I have read the information re: the SMART vote for an extended tax. SMART has failed to deliver what it promised. Watching 7 or 8 people sitting on a train anytime outside of the current commute time upsets me (putting it mildly), especially when the taxpayers are supplementing the fare. SMART “leadership” asks us to continue this farce. The print media supports SMART. Why? I don’t know. Of course, we see letters praising the train going to Larkspur and then the leisurely ride on the ferry to S.F. to spend the day or a few days in a swanky hotel. Well, maybe they are the 7 or 8 people riding it in the midday.

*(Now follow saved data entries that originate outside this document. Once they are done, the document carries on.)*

A KEGG organism pathway
Organism: Sphingomonas lutea (Prokaryotes > Bacteria > Alphaproteobacteria > Sphingomonas)
Only part of this genome's gene assignments is listed here.

Reaction sequence 1
Step 1: Pyruvate + Thiamin diphosphate => 2-(alpha-Hydroxyethyl)thiamine diphosphate. Pyruvate + Thiamin diphosphate <=> 2-(alpha-Hydroxyethyl)thiamine diphosphate + CO2 (R00014, EC 1.2.4.1). Catalysed by pyruvate dehydrogenase E1 component subunit alpha: pdhA (H9L13_07660); pyruvate dehydrogenase E1 component subunit beta: H9L13_07665; pyruvate dehydrogenase E1 component: H9L13_04430.
Step 2: 2-(alpha-Hydroxyethyl)thiamine diphosphate + Enzyme N6-(lipoyl)lysine <=> [Dihydrolipoyllysine-residue acetyltransferase] S-acetyldihydrolipoyllysine + Thiamin diphosphate (R03270, EC 1.2.4.1). Catalysed by pyruvate dehydrogenase E1 component subunit alpha: pdhA; pyruvate dehydrogenase E1 component subunit beta: H9L13_07665; pyruvate dehydrogenase E1 component: H9L13_04430.
Step 3: [Dihydrolipoyllysine-residue acetyltransferase] S-acetyldihydrolipoyllysine => Acetyl-CoA + Enzyme N6-(dihydrolipoyl)lysine. Acetyl-CoA + Enzyme N6-(dihydrolipoyl)lysine <=> CoA + [Dihydrolipoyllysine-residue acetyltransferase] S-acetyldihydrolipoyllysine (R02569, EC 2.3.1.12). Catalysed by pyruvate dehydrogenase E2 component (dihydrolipoyllysine-residue acetyltransferase): H9L13_11685.
  Alternative to steps 1-3: Pyruvate => Acetyl-CoA. Pyruvate + CoA + NAD+ <=> Acetyl-CoA + CO2 + NADH + H+ (R00209, EC 1.2.1.104). Catalysed by pyruvate dehydrogenase E1 component subunit alpha: pdhA; pyruvate dehydrogenase E1 component subunit beta: H9L13_07665; pyruvate dehydrogenase E1 component: H9L13_04430; dihydrolipoyl dehydrogenase: lpdA (H9L13_11670), lpdA (H9L13_11820); pyruvate dehydrogenase E2 component (dihydrolipoyllysine-residue acetyltransferase): H9L13_11685.
Step 4: Enzyme N6-(dihydrolipoyl)lysine <=> Enzyme N6-(lipoyl)lysine. Enzyme N6-(dihydrolipoyl)lysine + NAD+ <=> Enzyme N6-(lipoyl)lysine + NADH + H+ (R07618, EC 1.8.1.4). Catalysed by dihydrolipoyl dehydrogenase: lpdA.

Reaction sequence 2
Step 1: Octanoyl-[acp] => [Lipoyl-carrier protein E2]-N6-octanoyl-L-lysine. Octanoyl-[acp] + Lipoyl-carrier protein E2 <=> [Lipoyl-carrier protein E2]-N6-octanoyl-L-lysine + Acyl-carrier protein (R12427, EC 2.3.1.181). Catalysed by lipoyl(octanoyl) transferase: lipB (H9L13_09720).
Step 2: [Lipoyl-carrier protein E2]-N6-octanoyl-L-lysine => Enzyme N6-(dihydrolipoyl)lysine. [Lipoyl-carrier protein E2]-N6-octanoyl-L-lysine + [Fe-S] cluster scaffold protein carrying a [4Fe-4S]2+ cluster + 2 S-Adenosyl-L-methionine + 2 Reduced [2Fe-2S] ferredoxin + 8 H+ <=> Enzyme N6-(dihydrolipoyl)lysine + [Fe-S] cluster scaffold protein + 2 Hydrogen sulfide + 4 Fe2+ + 2 L-Methionine + 2 5'-Deoxyadenosine + 2 Oxidized [2Fe-2S] ferredoxin (R12423, EC 2.8.1.8). Catalysed by lipoyl synthase: lipA (H9L13_07945).
Step 3: From the substrate of step 1: Octanoyl-[acp] => [Glycine cleavage system H]-N6-octanoyl-L-lysine. Octanoyl-[acp] + Glycine cleavage system H <=> [Glycine cleavage system H]-N6-octanoyl-L-lysine + Acyl-carrier protein (R12428, EC 2.3.1.181). Catalysed by lipoyl(octanoyl) transferase: lipB.
Step 4: [Glycine cleavage system H]-N6-octanoyl-L-lysine => Dihydrolipoylprotein. [Glycine cleavage system H]-N6-octanoyl-L-lysine + [Fe-S] cluster scaffold protein carrying a [4Fe-4S]2+ cluster + 2 S-Adenosyl-L-methionine + 2 Reduced [2Fe-2S] ferredoxin + 8 H+ <=> Dihydrolipoylprotein + [Fe-S] cluster scaffold protein + 2 Hydrogen sulfide + 4 Fe2+ + 2 L-Methionine + 2 5'-Deoxyadenosine + 2 Oxidized [2Fe-2S] ferredoxin (R12424, EC 2.8.1.8). Catalysed by lipoyl synthase: lipA.

Reaction sequence 3
Step 1: Glycine + Lipoylprotein <=> [Protein]-S8-aminomethyldihydrolipoyllysine + CO2 (R03425, EC 1.4.4.2). Catalysed by glycine cleavage system P protein (glycine dehydrogenase) subunit 1: gcvPA (H9L13_06365); glycine cleavage system P protein (glycine dehydrogenase) subunit 2: gcvPB (H9L13_06370).
Step 2: [Protein]-S8-aminomethyldihydrolipoyllysine + Tetrahydrofolate <=> Dihydrolipoylprotein + 5,10-Methylenetetrahydrofolate + Ammonia (R04125, EC 2.1.2.10). Catalysed by glycine cleavage system T protein (aminomethyltransferase): gcvT (H9L13_06350).
Step 3: Dihydrolipoylprotein <=> Lipoylprotein. Dihydrolipoylprotein + NAD+ <=> Lipoylprotein + NADH + H+ (R03815, EC 1.8.1.4). Catalysed by dihydrolipoyl dehydrogenase: lpdA.
Step 4: From the substrate of step 2: Glycine + Tetrahydrofolate => Ammonia + 5,10-Methylenetetrahydrofolate. Glycine + Tetrahydrofolate + NAD+ <=> 5,10-Methylenetetrahydrofolate + Ammonia + CO2 + NADH + H+ (R01221, EC 1.4.1.27). Catalysed by glycine cleavage system P protein (glycine dehydrogenase) subunit 1: gcvPA; glycine cleavage system P protein (glycine dehydrogenase) subunit 2: gcvPB; dihydrolipoyl dehydrogenase: lpdA; glycine cleavage system T protein (aminomethyltransferase): gcvT; glycine cleavage system H protein: gcvH (H9L13_06355).

Further reactions
  Links Enzyme N6-(dihydrolipoyl)lysine + 2-Methylpropanoyl-CoA and [Dihydrolipoyllysine-residue (2-methylpropanoyl)transferase] S-(2-methylpropanoyl)dihydrolipoyllysine. 2-Methylpropanoyl-CoA + Enzyme N6-(dihydrolipoyl)lysine <=> CoA + [Dihydrolipoyllysine-residue (2-methylpropanoyl)transferase] S-(2-methylpropanoyl)dihydrolipoyllysine (R02662, EC 2.3.1.168). Catalysed by 2-oxoisovalerate dehydrogenase E2 component (dihydrolipoyl transacylase): H9L13_11280.
  Links Enzyme N6-(dihydrolipoyl)lysine + (S)-2-Methylbutanoyl-CoA and [Dihydrolipoyllysine-residue (2-methylpropanoyl)transferase] S-(2-methylbutanoyl)dihydrolipoyllysine. (S)-2-Methylbutanoyl-CoA + Enzyme N6-(dihydrolipoyl)lysine <=> CoA + [Dihydrolipoyllysine-residue (2-methylpropanoyl)transferase] S-(2-methylbutanoyl)dihydrolipoyllysine (R03174, EC 2.3.1.168). Catalysed by 2-oxoisovalerate dehydrogenase E2 component (dihydrolipoyl transacylase): H9L13_11280.
  Links Enzyme N6-(dihydrolipoyl)lysine + 3-Methylbutanoyl-CoA and [Dihydrolipoyllysine-residue (2-methylpropanoyl)transferase] S-(3-methylbutanoyl)dihydrolipoyllysine. 3-Methylbutanoyl-CoA + Enzyme N6-(dihydrolipoyl)lysine <=> CoA + [Dihydrolipoyllysine-residue (2-methylpropanoyl)transferase] S-(3-methylbutanoyl)dihydrolipoyllysine (R04097, EC 2.3.1.168). Catalysed by 2-oxoisovalerate dehydrogenase E2 component (dihydrolipoyl transacylase): H9L13_11280.
  Links Thiamin diphosphate + 3-Methyl-2-oxobutanoic acid and 2-Methyl-1-hydroxypropyl-ThPP. 3-Methyl-2-oxobutanoic acid + Thiamin diphosphate <=> 2-Methyl-1-hydroxypropyl-ThPP + CO2 (R07599, EC 1.2.4.4). Catalysed by 2-oxoisovalerate dehydrogenase E1 component subunit alpha: H9L13_11270; 2-oxoisovalerate dehydrogenase E1 component subunit beta: H9L13_11275; 2-oxoisovalerate dehydrogenase E1 component: H9L13_10090.
  Links 2-Methyl-1-hydroxypropyl-ThPP + Enzyme N6-(lipoyl)lysine and Thiamin diphosphate + [Dihydrolipoyllysine-residue (2-methylpropanoyl)transferase] S-(2-methylpropanoyl)dihydrolipoyllysine. 2-Methyl-1-hydroxypropyl-ThPP + Enzyme N6-(lipoyl)lysine <=> [Dihydrolipoyllysine-residue (2-methylpropanoyl)transferase] S-(2-methylpropanoyl)dihydrolipoyllysine + Thiamin diphosphate (R07600, EC 1.2.4.4). Catalysed by 2-oxoisovalerate dehydrogenase E1 component subunit alpha: H9L13_11270; 2-oxoisovalerate dehydrogenase E1 component subunit beta: H9L13_11275; 2-oxoisovalerate dehydrogenase E1 component: H9L13_10090.
  Links Thiamin diphosphate + 4-Methyl-2-oxopentanoate and 3-Methyl-1-hydroxybutyl-ThPP. 4-Methyl-2-oxopentanoate + Thiamin diphosphate <=> 3-Methyl-1-hydroxybutyl-ThPP + CO2 (R07601, EC 1.2.4.4). Catalysed by 2-oxoisovalerate dehydrogenase E1 component subunit alpha: H9L13_11270; 2-oxoisovalerate dehydrogenase E1 component subunit beta: H9L13_11275; 2-oxoisovalerate dehydrogenase E1 component: H9L13_10090.
  Links 3-Methyl-1-hydroxybutyl-ThPP + Enzyme N6-(lipoyl)lysine and Thiamin diphosphate + [Dihydrolipoyllysine-residue (2-methylpropanoyl)transferase] S-(3-methylbutanoyl)dihydrolipoyllysine. 3-Methyl-1-hydroxybutyl-ThPP + Enzyme N6-(lipoyl)lysine <=> [Dihydrolipoyllysine-residue (2-methylpropanoyl)transferase] S-(3-methylbutanoyl)dihydrolipoyllysine + Thiamin diphosphate (R07602, EC 1.2.4.4). Catalysed by 2-oxoisovalerate dehydrogenase E1 component subunit alpha: H9L13_11270; 2-oxoisovalerate dehydrogenase E1 component subunit beta: H9L13_11275; 2-oxoisovalerate dehydrogenase E1 component: H9L13_10090.
  Links Thiamin diphosphate + (S)-3-Methyl-2-oxopentanoic acid and 2-Methyl-1-hydroxybutyl-ThPP. (S)-3-Methyl-2-oxopentanoic acid + Thiamin diphosphate <=> 2-Methyl-1-hydroxybutyl-ThPP + CO2 (R07603, EC 1.2.4.4). Catalysed by 2-oxoisovalerate dehydrogenase E1 component subunit alpha: H9L13_11270; 2-oxoisovalerate dehydrogenase E1 component subunit beta: H9L13_11275; 2-oxoisovalerate dehydrogenase E1 component: H9L13_10090.
  Links 2-Methyl-1-hydroxybutyl-ThPP + Enzyme N6-(lipoyl)lysine and Thiamin diphosphate + [Dihydrolipoyllysine-residue (2-methylpropanoyl)transferase] S-(2-methylbutanoyl)dihydrolipoyllysine. 2-Methyl-1-hydroxybutyl-ThPP + Enzyme N6-(lipoyl)lysine <=> [Dihydrolipoyllysine-residue (2-methylpropanoyl)transferase] S-(2-methylbutanoyl)dihydrolipoyllysine + Thiamin diphosphate (R07604, EC 1.2.4.4). Catalysed by 2-oxoisovalerate dehydrogenase E1 component subunit alpha: H9L13_11270; 2-oxoisovalerate dehydrogenase E1 component subunit beta: H9L13_11275; 2-oxoisovalerate dehydrogenase E1 component: H9L13_10090.
  [Dihydrolipoyllysine-residue succinyltransferase] S-glutaryldihydrolipoyllysine => Enzyme N6-(dihydrolipoyl)lysine + Glutaryl-CoA. Glutaryl-CoA + Enzyme N6-(dihydrolipoyl)lysine <=> CoA + [Dihydrolipoyllysine-residue succinyltransferase] S-glutaryldihydrolipoyllysine (R02571, EC 2.3.1.61). Catalysed by 2-oxoglutarate dehydrogenase E2 component (dihydrolipoamide succinyltransferase): H9L13_10085, odhB (H9L13_11855).
  [Dihydrolipoyllysine-residue succinyltransferase] S-succinyldihydrolipoyllysine => Succinyl-CoA + Enzyme N6-(dihydrolipoyl)lysine. Succinyl-CoA + Enzyme N6-(dihydrolipoyl)lysine <=> CoA + [Dihydrolipoyllysine-residue succinyltransferase] S-succinyldihydrolipoyllysine (R02570, EC 2.3.1.61). Catalysed by 2-oxoglutarate dehydrogenase E2 component (dihydrolipoamide succinyltransferase): H9L13_10085, odhB.

The pathway described above: Lipoic acid metabolism - Sphingomonas lutea
KEGG pathway slut00785
Class: Metabolism > Metabolism of cofactors and vitamins

Modules complete in this genome
  Glycine cleavage system (M00621)
  Pyruvate oxidation, pyruvate => acetyl-CoA (M00307)
  Lipoic acid biosynthesis, plants and bacteria, octanoyl-ACP => dihydrolipoyl-E2/H (M00881)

The SMART board needs to go back to the drawing board to look at salaries (and publish the position of how much is being paid; you can figure out the names), expenses, anticipated future costs and overruns. Until that happens, I will be voting “NO” on SMART. Tired of seeing the debacle being rewarded for shoddiness.
It looks like editor Vesta Copestakes was lied to by Darius Anderson, whose Sonoma County Investments (SMI) group just bought up the Sonoma County Gazette (“Bought Up,” Jan. 8).
Per the article: “In a Press Democrat article about the purchase, representatives of SMI implied that they intend to keep Gazette’s content largely the same while expanding the paper’s online presence.
‘We will continue the fine tradition of local community content that Vesta [Copestakes] has nurtured for many years,’ Darius Anderson, SMI’s lead investor, told the Press Democrat.”
What a joke. Normally, the Gazette is on the newsstands on the first of each month. I checked a few locations yesterday, and all I found were empty boxes. I checked again today and found the same thing. Next, I went to the website. The only updates since last month were endorsements for Democratic candidates for the upcoming election, or stories that sound more like political ads (i.e., “Transit is Good for Your Health — Sonoma Marin Area Rail Transit”). In other words, the new content is pushing the agenda of SMI and its ilk, and
that’s about it.
Normally, TPTB implement changes incrementally so that the public isn’t even aware of what’s happening until it’s too late. Not this time.
So, Vesta, there goes your legacy. Your newspaper has simply been snuffed out.
“People aren’t willing to pay what it costs to farm Zinfandel.” (“Future Ex,” Swirl, Jan. 29) That’s not what some vineyard owners told me. They told me that wineries stopped buying their zin grapes, and stated they won’t buy in the future either (unless you are Maple).
I love zin, but the truth is that the younger generation likes lighter wines, and the industry has already made the switch away from zin.